# Motion of wobbling plates [closed]

This is a common phenomenon that I observe whilst preparing a meal. Assume that we have a plate of diameter $r$ and we drop it when there is an angle $\theta$ between it and the table and we also apply a force $F$ at the side of the plate.

Suppose that the gravitational acceleration is $g$ how can we determine this plates "wobbling" frequency, how this frequency depends on time and when would this motion stop?

https://drive.google.com/open?id=0B2pRI_pd_h4-WW5ZaHJHay0zQW8 video of the action called as "wobbling"

• Welcome to Physics SE! Please note that we don't answer homework or worked example type questions. Please see this Meta post on asking homework/exercise questions and this Meta post for "check my work" problems. – Yashas Mar 1 '17 at 15:00
• This is not actually a homework question. I have gave letters just for the ease of discussion. – user147133 Mar 1 '17 at 15:01
• Richard Feynman wrestled with a similar problem, although his plate was wobbling in the air while spinning. If you can get this article from the American Journal of Physics 75, 665 (2007), it undoubtedly will help you understand the complexity of this problem: aapt.scitation.org/doi/abs/10.1119/1.2402156?journalCode=ajp – Ernie Mar 1 '17 at 15:16
• Unfortunately I cannot. Which link I click on the site you suggested it comes back to the actual website you gave. – user147133 Mar 1 '17 at 15:51
• Possible duplicate of What is the physics of a spinning coin? – John Rennie Mar 2 '17 at 10:17

## 1 Answer

The frequency of the wobbling plate (or the spinning coin) is an interesting problem. We can make certain idealized assumptions to compute the frequency as a function of angle of tilt; as the plate loses energy through friction, the angle of tilt will decrease and this will affect the frequency.

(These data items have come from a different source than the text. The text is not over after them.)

PCED1B-AS1 BTN1A1 ANKAR P2RY8 RN7SL369P SEC24B LPAR6 ATMIN ENSG00000276859 MTCO1P15 ENSG00000280354 FAM234B MIR4288 TTC5 CCNB2 ENSG00000240050 ENSG00000280649 CD37 PRCP NSA2 AC020659.2 ENSG00000235469 CRISPLD1 EIF1B ENSG00000272741
ENSG00000281501 SKAP1 PSRC1 BNIP3P36 EFNA1 ENSG00000242136 ARHGEF17-AS1 AC023983.1 CIDECP2 NR1H4 RANBP1 METTL3 CHAC1 ENSG00000251244 ENSG00000231715 ZBTB7C PARD3B MRPL33 ATP8A1 HLA-DMB MIR4281 ENSG00000279489 LOC124900284 AC092440.1 RPL7P45
SRM COX7A2L KIAA1143P2 AC091814.1 LNP1 CCL3-AS1 ZNF524 VIRMA-DT FAM193A IL17B RINT1 RUFY4 EEF1D ENSG00000204637 MATK CYCSP52 UHMK1 GASK1B-AS1 CCDC33 MAPK1 TXN ZNF496 LY6K TMEM106B LRFN4
TRAIP LNX1-AS1 DCC EFNA4-EFNA3 AP000942.2 MARCHF2 ATP5PO AC034238.2 OXLD1 ING4 ENSG00000253390 NRXN2 GLIPR1L2 AC046130.1 ENSG00000237499 RTN4 MATN3 ANP32B CALR3 MMP27 RNA5SP485 PCNX1 ENSG00000236244 ZNF19 SCAND1
ZNF789 AP002505.1 ATXN7L3-AS1 RNA5SP440 AC090696.1 MIR16-2 ENSG00000226604 SLC12A6 MED27 UQCRFS1-DT NXPE2P1 ENSG00000266306 ENSG00000243538 GPBP1L1 DHFR AC008083.3 ENSG00000259405 SCUBE1-AS2 VMAC SYNJ1 LINC00954 VPS16 PAOX ARMC5 PRM3
RAB6B AC091153.4 AL627171.1 ZC2HC1C TTN TP53BP2 ENSG00000255535 NXT1 ZNF833P ZNF485 ANKUB1 AC233266.2 LDHAL6B PPIAP91 PFKFB2 AL356421.2 SEC14L6 PRSS53 SHF ENSG00000267905 PI4KAP2 AC104823.1 DNAJC10 ZBTB5 OTUD1
TRDJ1 TK2 RN7SL405P CREB3 TSACC CPM LCN10 LSG1 AC011445.2 IFT81 MCPH1 TUBB8P2 CCDC150P1 MPP1 ENSG00000225969 LINC01285 DPAGT1 SEC22C ENSG00000237612 FASTKD4 UBOX5 ENSG00000255182 RGS10 TYW2 RNF19B
ACSF2 RO60 ENSG00000253271 ENSG00000256966 MLPH ENSG00000280155 RNU4-15P TATDN3 BORCS5 RBM22 BATF3 AC106745.1 ENSG00000264193 DAOA TRAJ59 ENSG00000272525 CHROMR ENSG00000283196 AL139035.1 BANF1 AL392083.1 AL161772.1 RNU7-187P FBXL20 AC133550.3
HMGXB4 HINT1 LINC02498 RBM8A MCUR1 CAPN13 COPS7A MICAL1 RANBP3 UCK1 LNC-LBCS ENSG00000283138 ENSG00000229922 RNU6-652P POMT2 IL7R NHS-AS1 ENSG00000277981 ZDHHC6 YIPF4 ENSG00000262304 RPS2P18 EDDM3B SEC22B ARHGAP19-SLIT1
XRN2 SPRED3 LAYN SYAP1 NELFA LOC643381 SRP19 RPL23AP66 ENSG00000261614 ARAF RAD23A TCP1P2 AC009495.1 PRKCD ZNF580 PTHLH SRP14 H2AC25 CROCCP2 CFAP251 ENSG00000244065 RPL15P13 AC068724.1 ENSG00000234476 AC108693.2
TOP1 ENSG00000283576 LOC100533628 ENSG00000228044 UBP1 ADRB3 MUC5B IL23A ENSG00000205424 LPGAT1-AS1 ZC4H2 AC016526.2 ENSG00000282852 LDC1P COA3 DPF2 ENSG00000235050 RAB33B-AS1 AC026782.2 CYP11A1 ZNF383 GRPEL1 ENSG00000233797 ENSG00000164616 MARCHF6
POLR2J2-UPK3BL1 SLC13A3 ZNF792 GCA GPX6 DMRTA2 RNA5SP282 RPS2P36 ARID1A ENSG00000258785 GAS6-DT AC006960.2 ALDH3A1 NKAPD1 LINC02945 AC087477.3 AC099524.1 PTPN14 OTUD6A RHOXF1P1 HARS2 TPSG1 FANCA MTHFD2 ATP1B1
MYO9A STAM2 LOC101928893 ARHGEF38 PGC RN7SL553P XKR4-AS1 TMEM223 RBFOX2 ALG2 AC008878.4 RND3 ENSG00000236123 DEPTOR DDX5 ENSG00000256950 SFTPA1 JAGN1 DDX46 ENSG00000279908 AFF1 PARP8 SC5D RN7SL342P GEN1
ENSG00000269476 RAMP1 MED17 ENSG00000259474 ENSG00000256155 ENY2 RRAS POMP FAM117A AC245140.2 SLAMF1 OCIAD1-AS1 CENPU DHDDS RBM28 AC009495.2 PCDHGC3 ATP6V1B2 GLRX CCR4 DUTP3 PNRC1 ENSG00000279791 SCMH1-DT GOLM1
BTBD3 DUSP9 SPATA6 THUMPD3 NOG MIR3938 THAP4 ATOSA USF3 ENSG00000283245 AC027682.4 SIRPD TARS1 RPLP2P4 BTD ABCC5 ENSG00000253535 HMGN1P23 DLX2 RMC1 NRXN1 GPC5-AS1 ZNF347 SNRPA1-DT FOXP1
PHLDA3 TEX12 HHATL-AS1 EGFLAM-AS4 RN7SL751P ENSG00000258622 MTCO1P52 ZNF775 ENSG00000257345 CLEC7A OR52J2P PROSER1 ENSG00000254949 LINC01470 MT-RNR2 ENSG00000283533 HNRNPA3P15 TIPRL RPS6KA3 ENSG00000214141 ATP8B1-AS1 STARD9 ENSG00000229918 SNORD8 MARK2P19
AREL1 DGKH RNA5SP410 RN7SL359P COX10 BBS2 OR10H5 PRAM1 RN7SL431P ENSG00000275448 MEGF10 ENSG00000218143 ENSG00000232455 RNF130 CH25H ENSG00000268400 GPS2P2 ERGIC1 LOC100129434 CTSS ENSG00000226773 AUP1 ZBTB43 SRRM5 ENSG00000279771
PCMTD1 ENSG00000260899 SPACA9 MIR210 HMGN4 ATP6V0A4 CLDN1 LINC02321 SLC11A2 FDFT1 TARDBP GLT8D1 SLC43A3 FXN UBR2 API5 ENSG00000275029 KRTAP6-3 CENPPP1 TNPO1 OLAH ANKMY2 SOCS5 MELTF-AS1 MPV17L
RAPH1 RN7SKP276 CARMIL1 ZNF180 KRT18 FRMPD2 GNA11 CFAP53 ENSG00000258230 COX7A2 TSPOAP1-AS1 IRF2BP2 MIR5694 TMEM177 HIF1A-AS3 ENSG00000279454 LOC105373175 FBXW11P1 PIGT ENSG00000215409 PALM2AKAP2 MARCO B4GAT1-DT RPL13 SLC35A5
LIMS1 UNC13D AC067930.1 RC3H1 DDC-AS1 SOWAHCP5 LOC107985432 MYL10 AC007993.2 ORC3 HAVCR2 MIPEPP3 RTEL1 ADISSP SMNDC1 ENSG00000246283 DLG1 CFAP90 UBE2FP3 AMIGO3 ATOSB DYNC2I1 RLIG1 SNORA4 NPC2
PPEF1 CHN2 ATP8B4 GLYATL3 ENSG00000276089 RPS2P16 LOC100422493 STX5-DT MIR6738 RPL5 CD2AP RN7SL121P LOC100287290 ENSG00000244513 RNU6-581P ANKRD34B FOXO1 NUP133 CLCN5 DDIT3 AC012181.2 LINC00609 MIR548AU ENSG00000279834 SULT1A1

The problem is known as "Euler's disk", and a detailed analysis of the motion is given on this page - the conclusion is that the rate of rotation as a function of angle $\theta$ is given by

$$\omega = \sqrt{\frac{4g}{r\sin\theta}}$$

Which makes sense given our observation that the rate of wobble goes up as the plate settles down.

The damping is a difficult question - according to wikipedia the problem was addressed in a Nature article by Moffatt, who showed that the spinning time is indeed finite, and scales with the third power of the initial angle. It's not clear to me whether that is the definitive answer - there is some disagreement on whether the dissipation is due to viscous effects or rolling friction.